[Stored records]
- YOR095C_misfolding -> YOR095C_subunit in the nucleus. YOR095C Misfolding, no gene assigned.
- YOR099W_misfolding -> YOR099W_subunit in the cytoplasm. YOR099W_degradation_misfolding_c, no gene assigned.
- 483 H2O + 483 ATP + YOR099W_subunit -> 483 H+ + 483 phosphate + 25 L-glutamate + 7 L-methionine + 22 L-alanine + 4 L-glutamine + 483 ADP + 28 L-aspartate + 19 L-glycine + 17 L-arginine + 14 L-asparagine + 30 L-serine + 7 L-cysteine + 15 L-histidine + 20 L-isoleucine + 17 L-proline + 17 L-threonine + 11 L-tryptophan + 26 L-tyrosine + 21 L-leucine + 26 L-lysine + 28 L-phenylalanine + 19 L-valine in the cytoplasm. r_YOR099W_subunit_degradation, no gene assigned.
- GDP-alpha-D-mannose + YOR099W_M8 -> GDP + YOR099W_M8_GNG_G1 in the Golgi. YOR099W M8 GLNG Golgi N linked glycosylation I sec Och1p complex, no gene assigned.
- 9 GDP-alpha-D-mannose + YOR099W_M8_GNG_G1 -> 9 GDP + YOR099W_M8_GNG_G2 in the Golgi. YOR099W M8 GLNG Golgi N linked glycosylation II sec MPOLI complex, no gene assigned.
- 30 GDP-alpha-D-mannose + YOR099W_M8_GNG_G2 -> 30 GDP + YOR099W_M8_GNG_G3 in the Golgi. YOR099W M8 GLNG Golgi N linked glycosylation III sec MPoLII complex, no gene assigned.
- GDP-alpha-D-mannose + YOR099W_M8_GNG_G3 -> GDP + YOR099W_M8_GNG_G4 in the Golgi. YOR099W M8 GLNG Golgi N linked glycosylation II sec Mnn1p Mnn2p Mnn5p complex, no gene assigned.
- YOR099W_M8_GNG_G4 -> YOR099W_M8_GNG_G4_mature in the Golgi. YOR099W_M8_GNG_G4 Mature, no gene assigned.
- YOR100C_peptide -> YOR100C_folding in the mitochondrion. YOR100C folding into m, no gene assigned.
- YOR100C_folding -> YOR100C_misfolding in the mitochondrion. YOR100C Misfolding, no gene assigned.
- YOR100C_misfolding -> YOR100C_subunit in the mitochondrion. YOR100C Misfolding, no gene assigned.
- YOR108W_peptide -> YOR108W_folding in the mitochondrion. YOR108W folding into m, no gene assigned.
- YOR108W_folding -> YOR108W_misfolding in the mitochondrion. YOR108W Misfolding, no gene assigned.
- YOR108W_misfolding -> YOR108W_subunit in the mitochondrion. YOR108W Misfolding, no gene assigned.
- YOR125C_peptide -> YOR125C_folding in the mitochondrion. YOR125C folding into m, no gene assigned.
- YOR125C_folding -> YOR125C_misfolding in the mitochondrion. YOR125C Misfolding, no gene assigned.
- YOR125C_misfolding -> YOR125C_subunit in the mitochondrion. YOR125C Misfolding, no gene assigned.
- YOR130C_peptide -> YOR130C_folding in the mitochondrion. YOR130C folding into m, no gene assigned.
- YOR130C_folding -> YOR130C_misfolding in the mitochondrion. YOR130C Misfolding, no gene assigned.
- YOR130C_misfolding -> YOR130C_subunit in the mitochondrion. YOR130C Misfolding, no gene assigned.
- YOR136W_peptide -> YOR136W_folding in the mitochondrion. YOR136W folding into m, no gene assigned.
- YOR136W_folding -> YOR136W_misfolding in the mitochondrion. YOR136W Misfolding, no gene assigned.
- YOR136W_misfolding -> YOR136W_subunit in the mitochondrion. YOR136W Misfolding, no gene assigned.
- YOR142W_peptide -> YOR142W_folding in the mitochondrion. YOR142W folding into m, no gene assigned.
- YOR142W_folding -> YOR142W_misfolding in the mitochondrion. YOR142W Misfolding, no gene assigned.
- YOR142W_misfolding -> YOR142W_subunit in the mitochondrion. YOR142W Misfolding, no gene assigned.
- 6-O-2-O-((2-aminoethyl)phosphoryl)-alpha-D-mannosyl-(1-2)-{alpha-D-mannosyl-2-O-((2-aminoethyl)phosphoryl)-(1-2)-alpha-D-mannosyl-(1-6)-2-O-((2-aminoethyl)phosphoryl)-alpha-D-mannosyl-(1-4)-alpha-D-glucosaminyl}-O-acyl-1-phosphatidyl-1D-myo-inositol + YOR149C -> H2O + YOR149C_GPI_G1 in the endoplasmic reticulum. YOR149C_GPI_the luminal part of the protein is attached to a GPI anchor via a phosphoethanolaminethe luminal part of the protein is attached to a GPI anchor via a phosphoethanolamine_GPIR_complex, no gene assigned.
- H2O + YOR149C_GPI_G2 -> oleate + YOR149C_GPI_G3 in the endoplasmic reticulum. YOR149C_GPI_removal of the unsaturated acyl chain at the sn-2 position of diacylglycerol to form lyso-GPI_Per1p, no gene assigned.
- hexacosanoyl-CoA + YOR149C_GPI_G3 -> H+ + CoA + YOR149C_GPI_G4 in the endoplasmic reticulum. YOR149C_GPI_C26 saturated acyl chain is transferred to the sn-2 position_Gup1p, no gene assigned.
- YOR149C_misfolding -> YOR149C_subunit in the cytoplasm. YOR149C_degradation_misfolding_c, no gene assigned.
- 643 H2O + 643 ATP + YOR149C_subunit -> 643 H+ + 643 phosphate + 16 L-glutamate + 13 L-methionine + 12 L-alanine + 16 L-glutamine + 643 ADP + 16 L-aspartate + 22 L-glycine + 15 L-arginine + 30 L-asparagine + 36 L-serine + 5 L-cysteine + 16 L-histidine + 41 L-isoleucine + 24 L-proline + 34 L-threonine + 9 L-tryptophan + 20 L-tyrosine + 77 L-leucine + 26 L-lysine + 39 L-phenylalanine + 29 L-valine in the cytoplasm. r_YOR149C_subunit_degradation, no gene assigned.
- 2 GDP-alpha-D-mannose + YOR149C_GPI_G6_M8 -> 2 GDP + YOR149C_GPI_G6_M8_GNG_G1 in the Golgi. YOR149C GPI G6 M8 GLNG Golgi N linked glycosylation I sec Och1p complex, no gene assigned.
- 18 GDP-alpha-D-mannose + YOR149C_GPI_G6_M8_GNG_G1 -> 18 GDP + YOR149C_GPI_G6_M8_GNG_G2 in the Golgi. YOR149C GPI G6 M8 GLNG Golgi N linked glycosylation II sec MPOLI complex, no gene assigned.
- 60 GDP-alpha-D-mannose + YOR149C_GPI_G6_M8_GNG_G2 -> 60 GDP + YOR149C_GPI_G6_M8_GNG_G3 in the Golgi. YOR149C GPI G6 M8 GLNG Golgi N linked glycosylation III sec MPoLII complex, no gene assigned.
- 2 GDP-alpha-D-mannose + YOR149C_GPI_G6_M8_GNG_G3 -> 2 GDP + YOR149C_GPI_G6_M8_GNG_G4 in the Golgi. YOR149C GPI G6 M8 GLNG Golgi N linked glycosylation II sec Mnn1p Mnn2p Mnn5p complex, no gene assigned.
- YOR149C_GPI_G6_M8_GNG_G4 -> YOR149C_GPI_G6_M8_GNG_G4_mature in the Golgi. YOR149C_GPI_G6_M8_GNG_G4 Mature, no gene assigned.
- YOR161C_misfolding -> YOR161C_subunit in the cytoplasm. YOR161C_degradation_misfolding_c, no gene assigned.
- 700 H2O + 700 ATP + YOR161C_subunit -> 700 H+ + 700 phosphate + 12 L-glutamate + 18 L-methionine + 47 L-alanine + 15 L-glutamine + 700 ADP + 19 L-aspartate + 39 L-glycine + 21 L-arginine + 27 L-asparagine + 45 L-serine + 12 L-cysteine + 10 L-histidine + 41 L-isoleucine + 25 L-proline + 25 L-threonine + 11 L-tryptophan + 30 L-tyrosine + 46 L-leucine + 16 L-lysine + 43 L-phenylalanine + 38 L-valine in the cytoplasm. r_YOR161C_subunit_degradation, no gene assigned.
- GDP-alpha-D-mannose + YOR161C_M8 -> GDP + YOR161C_M8_GNG_G1 in the Golgi. YOR161C M8 GLNG Golgi N linked glycosylation I sec Och1p complex, no gene assigned.
- 9 GDP-alpha-D-mannose + YOR161C_M8_GNG_G1 -> 9 GDP + YOR161C_M8_GNG_G2 in the Golgi. YOR161C M8 GLNG Golgi N linked glycosylation II sec MPOLI complex, no gene assigned.
- 30 GDP-alpha-D-mannose + YOR161C_M8_GNG_G2 -> 30 GDP + YOR161C_M8_GNG_G3 in the Golgi. YOR161C M8 GLNG Golgi N linked glycosylation III sec MPoLII complex, no gene assigned.
- GDP-alpha-D-mannose + YOR161C_M8_GNG_G3 -> GDP + YOR161C_M8_GNG_G4 in the Golgi. YOR161C M8 GLNG Golgi N linked glycosylation II sec Mnn1p Mnn2p Mnn5p complex, no gene assigned.
Amino acid metabolism (wikipathways/sr24-curation): genome-scale metabolic model of an organism or community that the file does not name
File WP3925.sbml in the GitHub repository wikipathways/sr24-curation.
Metabolic Process A complete overview of the metabolism of all 20 amino acids. Proteins on this pathway have targeted assays available via the [https://assays.cancer.gov/available_assays?wp_id=WP3925 CPTAC Assay Portal] This pathway was inferred from Mus musculus pathway "Amino Acid metabolism", WP662 revision 71177, with a 99.0% conversion rate. [ARROW:ef20c] Curved connections are not supported. [ARROW:f67be] Curved connections are not supported. [LINE:id969bb856] Invalid interaction type. [LINE:idec1fe53b] Invalid interaction type. [LINE:e03e3] Invalid interaction type. [LINE:ida9854d09] Invalid interaction type. [LINE:id102b0893] Invalid interaction type. [LINE:idf8a26519] Invalid interaction type. [LINE:id6c4c758d] Invalid interaction type. [LINE:id9e749899] Invalid interaction type. [LINE:ideeecdbae] Invalid interaction type. [LINE:id40913080] Invalid interaction type. [LINE:id3885d2f2] Invalid interaction type. [STIMULATION:id8b7da133] Invalid interaction type. [TBAR:id3332c069] Invalid interaction type. [LINE:id1a97475c] Invalid interaction type. [LINE:id91622b38] Invalid interaction type. [LINE:id6521e0a8] Invalid interaction type. [LINE:c39a2] Invalid interaction type as an input to reaction. [ARROW:db6e2] Invalid interaction type "ARROW" as an output from reaction. [Label:be974] Label cannot be part of reaction. Tranforming to Unknown [Label:e0398] Label cannot be part of reaction. Tranforming to Unknown [Label:fefbd] Label cannot be part of reaction. Tranforming t

The model has 142 reactions, 220 metabolites and 0 genes. Metabolites by compartment: default 220.

Subsystems (reactions, genes):
- Reactions with no subsystem: 142, 0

WHAT THE TASK REQUIRES> Exact reproduction is required. Give the lines of the data from its first line through the line containing "- YOR100C_folding ->", and no others.

RESULT OF THIS EXERCISE>
- YOR095C_misfolding -> YOR095C_subunit in the nucleus. YOR095C Misfolding, no gene assigned.
- YOR099W_misfolding -> YOR099W_subunit in the cytoplasm. YOR099W_degradation_misfolding_c, no gene assigned.
- 483 H2O + 483 ATP + YOR099W_subunit -> 483 H+ + 483 phosphate + 25 L-glutamate + 7 L-methionine + 22 L-alanine + 4 L-glutamine + 483 ADP + 28 L-aspartate + 19 L-glycine + 17 L-arginine + 14 L-asparagine + 30 L-serine + 7 L-cysteine + 15 L-histidine + 20 L-isoleucine + 17 L-proline + 17 L-threonine + 11 L-tryptophan + 26 L-tyrosine + 21 L-leucine + 26 L-lysine + 28 L-phenylalanine + 19 L-valine in the cytoplasm. r_YOR099W_subunit_degradation, no gene assigned.
- GDP-alpha-D-mannose + YOR099W_M8 -> GDP + YOR099W_M8_GNG_G1 in the Golgi. YOR099W M8 GLNG Golgi N linked glycosylation I sec Och1p complex, no gene assigned.
- 9 GDP-alpha-D-mannose + YOR099W_M8_GNG_G1 -> 9 GDP + YOR099W_M8_GNG_G2 in the Golgi. YOR099W M8 GLNG Golgi N linked glycosylation II sec MPOLI complex, no gene assigned.
- 30 GDP-alpha-D-mannose + YOR099W_M8_GNG_G2 -> 30 GDP + YOR099W_M8_GNG_G3 in the Golgi. YOR099W M8 GLNG Golgi N linked glycosylation III sec MPoLII complex, no gene assigned.
- GDP-alpha-D-mannose + YOR099W_M8_GNG_G3 -> GDP + YOR099W_M8_GNG_G4 in the Golgi. YOR099W M8 GLNG Golgi N linked glycosylation II sec Mnn1p Mnn2p Mnn5p complex, no gene assigned.
- YOR099W_M8_GNG_G4 -> YOR099W_M8_GNG_G4_mature in the Golgi. YOR099W_M8_GNG_G4 Mature, no gene assigned.
- YOR100C_peptide -> YOR100C_folding in the mitochondrion. YOR100C folding into m, no gene assigned.
- YOR100C_folding -> YOR100C_misfolding in the mitochondrion. YOR100C Misfolding, no gene assigned.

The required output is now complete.